## WORK REQUIRED
Retrieve each line that contains the word "KEGG" from the entries below.

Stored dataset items
^^^^^^^^
Cysteine and methionine metabolism in Secundilactobacillus odoratitofui DSM 19909 = JCM 15043
Subsystem of Lactobacillus odoratitofui DSM 19909 = JCM 15043 (Tjmoutinho/Lactobacillus), a genome-scale metabolic model of Secundilactobacillus odoratitofui DSM 19909 = JCM 15043. It holds 16 reactions and 18 genes.
The model file names no subsystems; reactions are grouped by the subsystem or pathway that their identifiers have in BiGG, VMH, KEGG or MetaCyc.

reaction | equation | compartment | EC | gene rule | PMID
rxn00423_c: acetyl-CoA:L-serine O-acetyltransferase | Acetyl-CoA + L-Serine → CoA + O-Acetyl-L-serine | cytosol | 2.3.1.30 | 1423776_._4_._peg_._1508 | -
rxn01021_c: Methylthioadenosine methylthioribohydrolase | H2O + 5-Methylthioadenosine ⇌ Adenine + 5-Methylthio-D-ribose | cytosol | 3.2.2.16, 3.2.2.9 | 1423776_._4_._peg_._1287 and 1423776_._4_._peg_._1287 | -
rxn00143_c: S-Adenosyl-L-homocysteine homocysteinylribohydrolase | H2O + S-Adenosyl-homocysteine ⇌ Adenine + S-Ribosylhomocysteine | cytosol | 3.2.2.9 | 1423776_._4_._peg_._1287 and 1423776_._4_._peg_._1287 | -
rxn00566_c: L-Cysteine hydrogen-sulfide-lyase (deaminating; pyruvate-forming) | H2O + L-Cysteine → NH3 + Pyruvate + H+ + H2S | cytosol | 4.1.99.1, 4.4.1.1, 4.4.1.28 | 1423776_._4_._peg_._1509 or 1423776_._4_._peg_._599 | -
rxn01365_c: D-cysteine sulfide-lyase (deaminating; pyruvate-forming) | H2O + D-Cysteine ⇌ NH3 + Pyruvate + H+ + H2S | cytosol | 4.4.1.15 | 1423776_._4_._peg_._111 | -
rxn05957_c: O4-succinyl-L-homoserine:hydrogen sulfide S-(3-amino-3-carboxypropyl)transferase | H2S + O-Succinyl-L-homoserine → Succinate + Homocysteine | cytosol | 2.5.1.-, 2.5.1.48 | 1423776_._4_._peg_._1334 or 1423776_._4_._peg_._1500 | -
rxn03052_c: 5-Methyltetrahydropteroyltri-L-glutamate:L-homocysteine S-methyltransferase | Homocysteine + 5-Methyltetrahydropteroyltri-L-glutamate ⇌ L-Methionine + Tetrahydropteroyltri-L-glutamate | cytosol | 2.1.1.14 | 1423776_._4_._peg_._1393 | -
rxn00126_c: ATP:L-methionine S-adenosyltransferase | H2O + ATP + L-Methionine → Phosphate + PPi + S-Adenosyl-L-methionine + H+ | cytosol | 2.5.1.6 | 1423776_._4_._peg_._682 | -
rxn05108_c: 2-keto-4-methylthiobutyrate transamination | L-Glutamate + 4-methylthio 2-oxobutyrate ⇌ 2-Oxoglutarate + L-Methionine | cytosol | 2.6.1.5, 2.6.1.57 | 1423776_._4_._peg_._1444 | -
rxn00952_c: O-acetyl-L-homoserine:hydrogen sulfide S-(3-amino-3-carboxypropyl)transferase | H2S + O-Acetyl-L-homoserine → Acetate + Homocysteine | cytosol | 2.5.1.49, 4.2.99.10 | 1423776_._4_._peg_._1334 or 1423776_._4_._peg_._1500 | -
rxn02302_c: O-Acetyl-L-homoserine succinate-lyase (adding cysteine) | L-Cysteine + O-Acetyl-L-homoserine ⇌ Acetate + H+ + Cystathionine | cytosol | 2.5.1.48 | 1423776_._4_._peg_._600 | -
rxn01303_c: Acetyl-CoA:L-homoserine O-acetyltransferase | Acetyl-CoA + L-Homoserine → CoA + O-Acetyl-L-homoserine | cytosol | 2.3.1.31 | 1423776_._4_._peg_._1420 | -
rxn06078_c: O-acetyl-L-homoserine acetate-lyase (L-homocysteine forming) | H2S2O3 + O-Acetyl-L-homoserine + trdrd → Acetate + H+ + Sulfite + Homocysteine + trdox | cytosol | - | 1423776_._4_._peg_._1334 or 1423776_._4_._peg_._1500 | -
rxn02228_c: 3-Mercaptolactate:NAD+ oxidoreductase | NAD + 3-Mercaptolactate ⇌ NADH + H+ + Mercaptopyruvate | cytosol | 1.1.1.27 | 1423776_._4_._peg_._1482 or 1423776_._4_._peg_._1803 or 1423776_._4_._peg_._2196 or 1423776_._4_._peg_._2376 or 1423776_._4_._peg_._443 | -
rxn01304_c: Succinyl-CoA:L-homoserine O-succinyltransferase | Succinyl-CoA + L-Homoserine → CoA + O-Succinyl-L-homoserine | cytosol | 2.3.1.46 | 1423776_._4_._peg_._1886 | -
rxn00740_c: O-Succinyl-L-homoserine succinate-lyase (deaminating; 2-oxobutanoate-forming) | H2O + O-Succinyl-L-homoserine → NH3 + Succinate + H+ + 2-Oxobutyrate | cytosol | 2.5.1.48, 4.3.1.- | 1423776_._4_._peg_._600 | -
179. Lysophospholipase L2 (2-acylglycerophosphotidate, n-C12:0), EC 3.1.1.5
   2-dodecanoyl-sn-glycerol 3-phosphate + H2O -> laurate + Glycerol 3-phosphate + 2 H+  (cytosol)
   Genes: EC180200_RS22580 or WP_000487654.1
   MetaNetX MNXR69347

180. Lysophospholipase L2 (2-acylglycerophosphotidate, n-C14:0), EC 3.1.1.5
   2-tetradecanoyl-sn-glycerol 3-phosphate + H2O -> Glycerol 3-phosphate + 2 H+ + tetradecanoate (n-C14:0)  (cytosol)
   Genes: WP_000487654.1 or EC180200_RS22580
   MetaNetX MNXR69348

181. Lysophospholipase L2 (2-acylglycerophosphotidate, n-C14:1), EC 3.1.1.5
   2-tetradec-7-enoyl-sn-glycerol 3-phosphate + H2O -> Glycerol 3-phosphate + 2 H+ + tetradecenoate (n-C14:1)  (cytosol)
   Genes: EC180200_RS22580 or WP_000487654.1
   MetaNetX MNXR69349

182. Lysophospholipase L2 (2-acylglycerophosphotidate, n-C16:0), EC 3.1.1.5
   2-hexadecanoyl-sn-glycerol 3-phosphate + H2O -> Glycerol 3-phosphate + 2 H+ + Hexadecanoate (n-C16:0)  (cytosol)
   Genes: EC180200_RS22580 or WP_000487654.1
   MetaNetX MNXR83224

183. Lysophospholipase L2 (2-acylglycerophosphotidate, n-C16:1), EC 3.1.1.5
   2-hexadec-9-enoyl-sn-glycerol 3-phosphate + H2O -> Glycerol 3-phosphate + 2 H+ + Hexadecenoate (n-C16:1)  (cytosol)
   Genes: EC180200_RS22580 or WP_000487654.1
   MetaNetX MNXR80385

184. Lysophospholipase L2 (2-acylglycerophosphotidate, n-C18:0), EC 3.1.1.5
   2-octadecanoyl-sn-glycerol 3-phosphate + H2O -> Glycerol 3-phosphate + 2 H+ + octadecanoate (n-C18:0)  (cytosol)
   Genes: WP_000487654.1 or EC180200_RS22580
   MetaNetX MNXR83225

185. Lysophospholipase L2 (2-acylglycerophosphotidate, n-C18:1), EC 3.1.1.5
   2-octadec-11-enoyl-sn-glycerol 3-phosphate + H2O -> Glycerol 3-phosphate + 2 H+ + octadecenoate (n-C18:1)  (cytosol)
   Genes: WP_000487654.1 or EC180200_RS22580
   MetaNetX MNXR69352

186. Lysophospholipase L2 (2-acylglycerophosphoethanolamine, n-C12:0), EC 3.1.1.5
   2-Acyl-sn-glycero-3-phosphoethanolamine (n-C12:0) + H2O -> laurate + sn-Glycero-3-phosphoethanolamine + H+  (cytosol)
   Genes: WP_000487654.1 or EC180200_RS22580
   MetaNetX MNXR94217

187. Lysophospholipase L2 (2-acylglycerophosphoethanolamine, n-C14:0), EC 3.1.1.5
   2-Acyl-sn-glycero-3-phosphoethanolamine (n-C14:0) + H2O -> sn-Glycero-3-phosphoethanolamine + H+ + tetradecanoate (n-C14:0)  (cytosol)
   Genes: WP_000487654.1 or EC180200_RS22580
   MetaNetX MNXR3312

188. Lysophospholipase L2 (2-acylglycerophosphoethanolamine, n-C14:1), EC 3.1.1.5
   2-Acyl-sn-glycero-3-phosphoethanolamine (n-C14:1) + H2O -> sn-Glycero-3-phosphoethanolamine + H+ + tetradecenoate (n-C14:1)  (cytosol)
   Genes: WP_000487654.1 or EC180200_RS22580
   MetaNetX MNXR94218

189. Lysophospholipase L2 (2-acylglycerophosphoethanolamine, n-C16:0), EC 3.1.1.5
   2-Acyl-sn-glycero-3-phosphoethanolamine (n-C16:0) + H2O -> sn-Glycero-3-phosphoethanolamine + H+ + Hexadecanoate (n-C16:0)  (cytosol)
   Genes: EC180200_RS22580 or WP_000487654.1
   MetaNetX MNXR69370

190. Lysophospholipase L2 (2-acylglycerophosphoethanolamine, n-C16:1), EC 3.1.1.5
   2-Acyl-sn-glycero-3-phosphoethanolamine (n-C16:1) + H2O -> sn-Glycero-3-phosphoethanolamine + H+ + Hexadecenoate (n-C16:1)  (cytosol)
   Genes: WP_000487654.1 or EC180200_RS22580
   MetaNetX MNXR94219

191. Lysophospholipase L2 (2-acylglycerophosphoethanolamine, n-C18:0), EC 3.1.1.5
   2-Acyl-sn-glycero-3-phosphoethanolamine (n-C18:0) + H2O -> sn-Glycero-3-phosphoethanolamine + H+ + octadecanoate (n-C18:0)  (cytosol)
   Genes: EC180200_RS22580 or WP_000487654.1
   MetaNetX MNXR69371

192. Lysophospholipase L2 (2-acylglycerophosphoethanolamine, n-C18:1), EC 3.1.1.5
   2-Acyl-sn-glycero-3-phosphoethanolamine (n-C18:1) + H2O -> sn-Glycero-3-phosphoethanolamine + H+ + octadecenoate (n-C18:1)  (cytosol)
   Genes: EC180200_RS22580 or WP_000487654.1
   MetaNetX MNXR94220

193. Lysophospholipase L2 (2-acylglycerophosphoglycerol, n-C12:0), EC 3.1.1.5
   2-Acyl-sn-glycero-3-phosphoglycerol (n-C12:0) + H2O -> laurate + Glycerophosphoglycerol + H+  (cytosol)
   Genes: WP_000487654.1 or EC180200_RS22580
   MetaNetX MNXR94221

194. Lysophospholipase L2 (2-acylglycerophosphoglycerol, n-C14:0), EC 3.1.1.5
   2-Acyl-sn-glycero-3-phosphoglycerol (n-C14:0) + H2O -> Glycerophosphoglycerol + H+ + tetradecanoate (n-C14:0)  (cytosol)
   Genes: WP_000487654.1 or EC180200_RS22580
   MetaNetX MNXR94222

195. Lysophospholipase L2 (2-acylglycerophosphoglycerol, n-C14:1), EC 3.1.1.5
   2-Acyl-sn-glycero-3-phosphoglycerol (n-C14:1) + H2O -> Glycerophosphoglycerol + H+ + tetradecenoate (n-C14:1)  (cytosol)
   Genes: WP_000487654.1 or EC180200_RS22580
   MetaNetX MNXR94223

196. Lysophospholipase L2 (2-acylglycerophosphoglycerol, n-C16:0), EC 3.1.1.5
   2-Acyl-sn-glycero-3-phosphoglycerol (n-C16:0) + H2O -> Glycerophosphoglycerol + H+ + Hexadecanoate (n-C16:0)  (cytosol)
   Genes: WP_000487654.1 or EC180200_RS22580
   MetaNetX MNXR94224

197. Lysophospholipase L2 (2-acylglycerophosphoglycerol, n-C16:1), EC 3.1.1.5
   2-Acyl-sn-glycero-3-phosphoglycerol (n-C16:1) + H2O -> Glycerophosphoglycerol + H+ + Hexadecenoate (n-C16:1)  (cytosol)
   Genes: WP_000487654.1 or EC180200_RS22580
   MetaNetX MNXR94225

198. Lysophospholipase L2 (2-acylglycerophosphoglycerol, n-C18:0), EC 3.1.1.5
   2-Acyl-sn-glycero-3-phosphoglycerol (n-C18:0) + H2O -> Glycerophosphoglycerol + H+ + octadecanoate (n-C18:0)  (cytosol)
   Genes: EC180200_RS22580 or WP_000487654.1
   MetaNetX MNXR94226

199. Lysophospholipase L2 (2-acylglycerophosphoglycerol, n-C18:1), EC 3.1.1.5
   2-Acyl-sn-glycero-3-phosphoglycerol (n-C18:1) + H2O -> Glycerophosphoglycerol + H+ + octadecenoate (n-C18:1)  (cytosol)
   Genes: WP_000487654.1 or EC180200_RS22580
   MetaNetX MNXR94227

200. Serine-phosphoethanolamine ethanolaminephosphohydrolase
   H2O + Serine phosphoethanolamine <-> O-phosphonatoethanaminium(1-) + H+ + L-serine  (cytosol)
   Genes: EC180200_RS18380

201. Phosphoethanolamine Cytidyltransferase, EC 2.7.7.14
   CTP + O-phosphonatoethanaminium(1-) + H+ -> CDP-ethanolamine(1-) + Diphosphate  (cytosol)
   Genes: EC180200_RS05050
   Rhea 24595; KEGG R02038; MetaNetX MNXR102498

202. Alkyl Acylglycerol Phosphoethanolamine Transferase
   1-alkyl 2-acylglycerol + CDP-ethanolamine(1-) + H+ -> 1-alkyl 2-acylglycerol 3-phosphoethanolamine + CMP + H2O  (cytosol)
   Genes: EC180200_RS02335 or WP_000964131.1

203. S-Adenosyl-L-Methionine:Ethanolamine-Phosphate N-Methyltransferase, EC 2.1.1.103
   S-Adenosyl-L-methionine + O-phosphonatoethanaminium(1-) <-> N-methylethanolaminium phosphate(1-) + S-Adenosyl-L-homocysteine + H+  (cytosol)
   Genes: WP_001296983.1
   KEGG R02037; MetaNetX MNXR105345

204. CTP:N-methylethanolamine-phosphate cytidylyltransferase
   N-methylethanolaminium phosphate(1-) + CTP + H+ <-> CDP-N-methylethanolamine + Diphosphate  (cytosol)
   Genes: WP_000246138.1 or EC180200_RS16250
^^^^^^^^
## WRITTEN RESPONSE
The model file names no subsystems; reactions are grouped by the subsystem or pathway that their identifiers have in BiGG, VMH, KEGG or MetaCyc.
   Rhea 24595; KEGG R02038; MetaNetX MNXR102498
   KEGG R02037; MetaNetX MNXR105345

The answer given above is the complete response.